Far more damaging in the eyes of those expecting a higher level of national financial propriety is Dr Muscat’s decision to expand the Cabinet to a size that is now considered to be one of the largest in Malta’s parliamentary history.

Having a Cabinet costing €32 million more over the five-year legislature is no joke. Was this necessary? Dr Muscat obviously thinks it was but the people have yet to see whether the end result justifies such a hefty increase.

The question is: can such a minuscule island afford such a super-size Cabinet? Many would say it does not.

The Government is insisting that, despite recent warnings by the European Commission and the International Monetary Fund, it will still be able to bring the deficit in its finances down to below the three per cent threshold this year.

According to the Commission, Malta’s budget deficit forecast for this financial year is wrong and will, in fact, be higher than the threshold.

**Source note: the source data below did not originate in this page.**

FGFR2, FGFR3, FGFRL1, FGGY, FGR, FH, FHAD1, FHDC1, FHIP1A, FHIP1B, FHIP2A, FHIP2B, FHL1, FHL2, FHL3, FHOD1, FIBCD1, FIBP, FICD, FIG4, FILIP1, FILIP1L, FIP1L1, FIRRM, FIS1,
FITM1, FITM2, FIZ1, FKBP10, FKBP11, FKBP14, FKBP15, FKBP1A, FKBP2, FKBP3, FKBP4, FKBP7, FKBP8, FKBPL, FKRP, FKSG49, FKTN, FLACC1, FLCN, FLI1, FLII, FLNB, FLNC, FLOT1, FLOT2,
FLRT3, FLT3, FLT3LG, FLVCR1, FLVCR2, FLYWCH1, FLYWCH2, FMC1, FMN1, FMN2, FMNL1, FMNL3, FMO3, FMO5, FMR1, FN1, FN3KRP, FNBP1, FNBP1L, FNBP4, FNDC1, FNDC11, FNDC3A, FNDC3B, FNDC4,
FNDC7, FNIP1, FNIP2, FNTA, FNTB, FOCAD, FOLR1, FOLR2, FOS, FOSB, FOSL1, FOSL2, FOXA1, FOXA3, FOXD1, FOXI1, FOXJ1, FOXJ2, FOXJ3, FOXK1, FOXK2, FOXL1, FOXL2, FOXM1, FOXN2,
FOXN3, FOXN4, FOXO1, FOXO3, FOXO4, FOXO6, FOXP1, FOXP4, FOXQ1, FOXRED1, FOXRED2, FPGS, FPGT, FPR1, FPR2, FPR3, FRA10AC1, FRAT1, FRAT2, FREM1, FREM3, FREY1, FRG1, FRMD3, FRMD4A,
FRMD4B, FRMD6, FRMD8, FRMPD4, FRRS1, FRS2, FRS3, FRY, FRYL, FRZB, FSAF1, FSCN1, FSCN2, FSCN3, FSD1, FSD1L, FSD2, FSIP2, FST, FSTL1, FSTL3, FSTL4, FTCDNL1, FTH1, FTL,
FTO, FTSJ1, FTSJ3, FUBP1, FUBP3, FUCA1, FUCA2, FURIN, FUS, FUT1, FUT2, FUT4, FUT7, FUZ, FXN, FXR1, FXR2, FXYD3, FXYD4, FXYD5, FXYD6, FXYD7, FYB2, FYCO1, FYN,
FYTTD1, FZD1, FZD2, FZD5, FZD6, FZD7, FZD9, FZR1, G2E3, G3BP1, G3BP2, G6PC3, G6PD, GAA, GAB1, GAB2, GAB3, GABARAP, GABARAPL1, GABARAPL2, GABBR1, GABBR2, GABPA, GABPB1, GABPB2,
GABRA1, GABRA2, GABRA4, GABRA5, GABRA6, GABRB1, GABRB2, GABRB3, GABRD, GABRE, GAD1, GADD45A, GADD45B, GADD45G, GADD45GIP1, GAK, GAL, GAL3ST1, GAL3ST3, GAL3ST4, GALC, GALE, GALK1, GALK2, GALM,
GALNS, GALNT1, GALNT10, GALNT11, GALNT12, GALNT13, GALNT14, GALNT15, GALNT16, GALNT17, GALNT2, GALNT4, GALNT5, GALNT6, GALNT7, GALNTL5, GALNTL6, GALT, GAMT, GANAB, GANC, GAPDH, GAPVD1, GAR1, GAREM1,
GAREM2, GARIN1B, GARIN4, GARIN5A, GARNL3, GARRE1, GARS1, GART, GAS2L1, GAS2L3, GAS6, GAS7, GASK1B, GAST, GATA1, GATA2, GATA3, GATA4, GATAD1, GATAD2A, GATAD2B, GATB, GATC, GATD1, GATM,
GBA1, GBA2, GBE1, GBF1, GBGT1, GBP4, GBX1, GC, GCA, GCAT, GCC1, GCC2, GCDH, GCFC2, GCGR, GCH1, GCHFR, GCK, GCKR, GCLC, GCLM, GCN1, GCNA, GCNT1, GCNT2,
GCNT3, GCSAM, GCSAML, GCSH, GDAP1, GDAP2, GDF1, GDF10, GDF11, GDF15, GDF2, GDF5, GDF5-AS1, GDF6, GDF9, GDI1, GDI2, GDPD1, GDPD3, GDPD4, GDPD5, GDPGP1, GEM, GEMIN2, GEMIN4,
GEMIN5, GEMIN6, GEMIN7, GEMIN8, GEN1, GET1, GET3, GET4, GFAP, GFER, GFI1, GFI1B, GFM1, GFM2, GFOD1, GFOD2, GFPT1, GFRA2, GFUS, GFY, GGA1, GGA2, GGA3, GGACT, GGCT,
GGCX, GGH, GGN, GGNBP2, GGPS1, GH1, GHDC, GHITM, GHR, GHRH, GHRL, GID4, GID8, GIGYF2, GIMAP2, GIMAP5, GIMAP6, GIMAP7, GIMAP8, GIN1, GINM1, GINS1, GINS3, GIPC1, GIPC2,
GIPC3, GIPR, GIT1, GIT2, GJB1, GJB3, GJC1, GK, GK5, GLB1, GLB1L, GLB1L3, GLCCI1, GLCE, GLDC, GLDN, GLE1, GLG1, GLI1, GLI4, GLIPR1, GLIPR2, GLIS2, GLMN, GLMP,
GLO1, GLOD4, GLRA1, GLRA3, GLRX, GLRX2, GLRX3, GLRX5, GLS, GLS2, GLT8D1, GLTP, GLUD1, GLUL, GLYATL1, GLYCTK, GLYR1, GM2A, GMCL1, GMDS, GMEB2, GMFB, GMFG, GMIP, GMNN,
GMPPA, GMPPB, GMPR2, GMPS, GNA11, GNA13, GNA14, GNA15, GNAI2, GNAI3, GNAL, GNAO1, GNAQ, GNAS, GNAT1, GNAT2, GNAZ, GNB1, GNB2, GNB3, GNB4, GNB5, GNE, GNG13, GNG2,
GNG3, GNG5, GNG7, GNG8, GNGT2, GNL1, GNL2, GNL3, GNLY, GNMT, GNPAT, GNPDA1, GNPNAT1, GNPTAB, GNPTG, GNRH2, GNS, GOLGA1, GOLGA2, GOLGA3, GOLGA4, GOLGA5, GOLGA7, GOLGA8B, GOLGB1,
GOLIM4, GOLM1, GOLM2, GOLPH3, GOLPH3L, GOLT1B, GON4L, GON7, GORAB, GORASP1, GORASP2, GOSR1, GOSR2, GOT1, GOT2, GP1BB, GP2, GP6, GPA33, GPAA1, GPAM, GPANK1, GPAT3, GPAT4, GPATCH11,
GPATCH2, GPATCH2L, GPATCH3, GPATCH4, GPATCH8, GPBAR1, GPBP1, GPBP1L1, GPC1, GPC2, GPC5, GPCPD1, GPD1L, GPD2, GPER1, GPHA2, GPHN, GPHRA, GPHRB, GPI, GPKOW, GPM6A, GPM6B, GPN1, GPN2,
GPN3, GPNMB, GPR107, GPR108, GPR132, GPR135, GPR137, GPR137B, GPR137C, GPR141, GPR143, GPR146, GPR15, GPR151, GPR152, GPR155, GPR156, GPR157, GPR160, GPR161, GPR162, GPR17, GPR171, GPR176, GPR18,
GPR180, GPR183, GPR25, GPR3, GPR34, GPR35, GPR37, GPR55, GPR62, GPR63, GPR68, GPR78, GPR84, GPRC5B, GPRC5C, GPRIN1, GPRIN2, GPS1, GPS2, GPSM1, GPSM2, GPSM3, GPT2, GPX1, GPX4,
GPX7, GRAMD1A, GRAMD1B, GRAMD1C, GRAMD2A, GRAMD2B, GRAMD4, GRAP2, GRB10, GRB2, GRB7, GREB1, GREB1L, GREM2, GREP1, GRHL1, GRHL2, GRHL3, GRHPR, GRIA1, GRID1, GRIK4, GRIK5, GRIN1, GRIN2A,
GRIN2C, GRIN2D, GRIP1, GRIPAP1, GRK1, GRK2, GRK3, GRK4, GRK5, GRK6, GRM2, GRM4, GRM6, GRM7, GRM8, GRN, GRPEL1, GRPR, GRWD1, GRXCR2, GSAP, GSDMA, GSDMB, GSDMC, GSDMD,
GSDME, GSE1, GSK3A, GSK3B, GSKIP, GSN, GSPT1, GSR, GSS, GSTA4, GSTCD, GSTK1, GSTM2, GSTO1, GSTO2, GSTP1, GSTZ1, GTF2A1, GTF2A1L, GTF2A2, GTF2B, GTF2E2, GTF2F1, GTF2F2, GTF2H1,
GTF2H3, GTF2H4, GTF2H5, GTF2IRD1, GTF3A, GTF3C1, GTF3C2, GTF3C3, GTF3C4, GTF3C5, GTF3C6, GTPBP1, GTPBP10, GTPBP2, GTPBP3, GTPBP4, GTPBP6, GTPBP8, GTSF1, GUCA1B, GUCD1, GUCY1A1, GUCY1A2, GUCY2D, GUF1,
GUK1, GULP1, GUSB, GVQW3, GXYLT1, GXYLT2, GYG1, GYPA, GYPB, GYPE, GYS1, GZF1, GZMM, H1-0, H1-10, H1-2, H1-3, H1-4, H1-5, H1-6, H1-8, H2AC1, H2AC11, H2AC12, H2AC14,
H2AC18, H2AC20, H2AC21, H2AC25, H2AC4, H2AC6, H2AC7, H2AJ, H2AX, H2AZ1, H2AZ2, H2BC1, H2BC11, H2BC12, H2BC13, H2BC14, H2BC15, H2BC17, H2BC18, H2BC21, H2BC26, H2BC3, H2BC4, H2BC5, H2BC9,
H3-3A, H3C1, H3C15, H4C1, H6PD, HACD2, HACD3, HACD4, HACE1, HACL1, HACL2, HADH, HADHA, HADHB, HAGH, HAGHL, HAL, HAND1, HAO2, HAPLN3, HAPSTR1, HARBI1, HARS1, HARS2, HAS1,
HAS2, HASPIN, HAT1, HAUS1, HAUS2, HAUS4, HAUS5, HAUS6, HAUS7, HAUS8, HAVCR2, HAX1, HBD, HBM, HBP1, HBS1L, HBZ, HCAR2, HCCS, HCFC1, HCFC1R1, HCK, HCLS1, HCN1, HCN3,
HCN4, HCST, HDAC1, HDAC10, HDAC11, HDAC2, HDAC3, HDAC4, HDAC5, HDAC6, HDAC7, HDAC8, HDAC9, HDDC2, HDDC3, HDGF, HDGFL2, HDHD2, HDHD3, HDHD5, HDIP1, HDLBP, HDX, HEATR1, HEATR3,
HEATR4, HEATR5A, HEATR5B, HEATR6, HEBP1, HEBP2, HECA, HECTD1, HECTD3, HECTD4, HECW2, HEG1, HELB, HELLS, HELQ, HELZ, HELZ2, HEMGN, HEMK1, HENMT1, HEPACAM2, HEPH, HERC1, HERC3, HERC4,
HERC5, HERC6, HERPUD1, HES1, HES2, HES6, HES7, HESX1, HEXA, HEXB, HEXD, HEXIM1, HEXIM2, HEY1, HEY2, HFE, HGD, HGFAC, HGH1, HGS, HGSNAT, HHAT, HHEX, HHIP, HHIPL2,
HHLA1, HHLA2, HIBADH, HIBCH, HIC1, HID1, HIF1A, HIF1AN, HIF3A, HIGD1A, HIGD2A, HIGD2B, HIKESHI, HILPDA, HINFP, HINT1, HINT2, HINT3, HIP1R, HIPK1, HIPK2, HIPK3, HIPK4, HIRA, HIRIP3,
HIVEP1, HIVEP3, HJURP, HJV, HK1, HK2, HK3, HLA-A, HLA-B, HLA-C, HLA-DMA, HLA-DMB, HLA-DOA, HLA-DPA1, HLA-DPB1, HLA-DRA, HLA-DRB1, HLA-F, HLCS, HLF, HLTF, HLX, HM13, HMBOX1, HMBS,
HMCES, HMCN2, HMG20A, HMG20B, HMGA1, HMGB1, HMGB2, HMGCL, HMGCR, HMGCS1, HMGN1, HMGN2, HMGN3, HMGN4, HMGN5, HMGXB3, HMGXB4, HMMR, HMOX1, HMOX2, HMX2, HMX3, HNF1B, HNF4G, HNRNPA0,
HNRNPA1, HNRNPA2B1, HNRNPA3, HNRNPAB, HNRNPC, HNRNPD, HNRNPDL, HNRNPF, HNRNPH1, HNRNPH3, HNRNPK, HNRNPL, HNRNPLL, HNRNPM, HNRNPR, HNRNPU, HNRNPUL1, HNRNPUL2, HNRNPUL2-BSCL2, HOMER1, HOMER2, HOMER3, HOMEZ, HOOK1, HOOK2,
HOOK3, HORMAD1, HORMAD2, HOXA1, HOXA10, HOXA13, HOXA6, HOXA9, HOXB13, HOXB2, HOXB3, HOXB5, HOXB6, HOXB9, HOXC10, HOXC4, HOXC5, HOXC6, HOXC9, HOXD1, HOXD13, HOXD3, HOXD9, HP1BP3, HPCAL1,
HPCAL4, HPD, HPN, HPRT1, HPS1, HPS3, HPS4, HPS5, HPSE2, HPX, HRAS, HRC, HRH1, HRH2, HRH4, HROB, HS1BP3, HS2ST1, HS3ST1, HS3ST3B1, HS3ST5, HS3ST6, HSBP1, HSBP1L1, HSCB,
HSD11B1, HSD11B1L, HSD17B10, HSD17B11, HSD17B4, HSD17B8, HSD3B7, HSDL2, HSF1, HSF2, HSF2BP, HSF4, HSH2D, HSP90AA1, HSP90AB1, HSP90B1, HSPA12A, HSPA13, HSPA14, HSPA1A, HSPA1B, HSPA1L, HSPA4, HSPA4L, HSPA5,
HSPA6, HSPA8, HSPA9, HSPB1, HSPB2, HSPB2-C11orf52, HSPB6, HSPBAP1, HSPBP1, HSPD1, HSPE1, HSPE1-MOB4, HSPG2, HSPH1, HTATIP2, HTATSF1, HTD2, HTN1, HTR1A, HTR2C, HTR3A, HTR3B, HTR3D, HTR3E, HTR5A,
HTR6, HTR7, HTRA2, HTRA3, HTT, HUS1, HUS1B, HUWE1, HYAL2, HYAL3, HYCC1, HYCC2, HYDIN, HYI, HYKK, HYLS1, HYOU1, HYPK, IAH1, IARS1, IARS2, IBA57, IBTK, ICA1, ICAM1,
ICAM2, ICAM3, ICAM4, ICAM5, ICE1, ICE2, ICMT, ICOS, ID1, ID2, ID3, IDE, IDH1, IDH2, IDH3A, IDH3B, IDH3G, IDI1, IDO2, IDS, IDUA, IER2, IER3, IER5, IER5L,
IFFO1, IFFO2, IFI16, IFI27, IFI27L1, IFI27L2, IFI30, IFI35, IFI6, IFIT1, IFIT2, IFITM1, IFITM10, IFITM2, IFITM3, IFNA1, IFNA14, IFNA2, IFNA5, IFNA8, IFNAR1, IFNAR2, IFNG, IFNGR2, IFNK,
IFRD1, IFRD2, IFT122, IFT140, IFT172, IFT20, IFT22, IFT25, IFT27, IFT38, IFT43, IFT46, IFT54, IFT56, IFT57, IFT70B, IFT74, IFT80, IFT81, IFTAP, IGDCC3, IGF1, IGF1R, IGF2BP1, IGF2BP3,
IGF2R, IGFBP6, IGFL2, IGFL3, IGFL4, IGFLR1, IGHA1, IGHD3-10, IGHJ3, IGHJ4, IGHJ5, IGHJ6, IGHM, IGHMBP2, IGHV3-11, IGHV3-21, IGHV4-4, IGHV6-1, IGLJ1, IGLJ3, IGLL5, IGLV1-47, IGLV1-51, IGLV2-18, IGLV3-10,
IGLV3-12, IGLV3-19, IGLV3-32, IGLV3-9, IGLV4-69, IGLV6-57, IGLV7-43, IGLV9-49, IGSF10, IGSF11, IGSF23, IGSF3, IGSF8, IGSF9B, IK, IKBIP, IKBKB, IKBKE, IKBKG, IKZF1, IKZF2, IKZF3, IKZF4, IKZF5, IL10,
IL10RA, IL10RB, IL11, IL11RA, IL12A, IL12RB1, IL15RA, IL16, IL17B, IL17D, IL17RC, IL17RD, IL17RE, IL18BP, IL18R1, IL18RAP, IL19, IL1B, IL1R1, IL1RAP, IL1RN, IL20RA, IL21, IL21R, IL22RA2,
IL23A, IL23R, IL24, IL2RA, IL2RB, IL2RG, IL31, IL31RA, IL32, IL33R, IL34, IL36R, IL38, IL3RA, IL4, IL40, IL4I1, IL4R, IL5, IL5RA, IL6, IL6R, IL6ST, IL7, IL7R,
IL9R, ILDR2, ILF2, ILF3, ILK, ILKAP, ILRUN, IMMP1L, IMMP2L, IMMT, IMP3, IMP4, IMPA1, IMPA2, IMPACT, IMPDH1, IMPDH2, IMPG1, INAFM1, INAVA, INCA1, INCENP, INF2, ING1, ING2,
ING3, ING4, ING5, INHA, INHBA, INHBE, INIP, INKA1, INKA2, INO80, INO80B, INO80B-WBP1, INO80C, INO80D, INO80E, INPP1, INPP4B, INPP5B, INPP5D, INPP5F, INPP5K, INPPL1, INS, INS-IGF2, INSC,
INSIG1, INSIG2, INSM1, INSR, INSRR, INTS1, INTS10, INTS11, INTS12, INTS13, INTS14, INTS15, INTS2, INTS3, INTS4, INTS5, INTS6, INTS6L, INTS7, INTS8, INTS9, INTU, INVS, IP6K1, IP6K2,
IPCEF1, IPMK, IPO11, IPO13, IPO4, IPO5, IPO7, IPO8, IQANK1, IQCB1, IQCE, IQCF3, IQCF5, IQCH, IQCK, IQCN, IQGAP1, IQGAP2, IQSEC1, IQSEC3, IQUB, IRAG2, IRAK3, IRAK4, IREB2,
IRF1, IRF2, IRF2BP1, IRF2BP2, IRF2BPL, IRF3, IRF4, IRF5, IRF7, IRF8, IRF9, IRGQ, IRS2, IRX5, IRX6, ISCA1, ISCA2, ISCU, ISG15, ISG20, ISG20L2, ISL2, ISLR, ISLR2, ISM1,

It will take time to see who is right or wrong but, whatever the projections, the Government has to exercise greater control on expenditure. This is easier said than done but, shortly after assuming office as Finance Minister, Edward Scicluna said that the three big pressures in his ministry were health, education and social payments.

He said in one interview that “new structures” had to be introduced to ease such pressures, arguing, for example, that they had to change management styles and organisational set-ups to make them more efficient. This will, of course, help a great deal but will it make the sectors financially sustainable?

With costs piling up all the time, Malta will eventually have to face the issue of sustainability with the seriousness the subject deserves.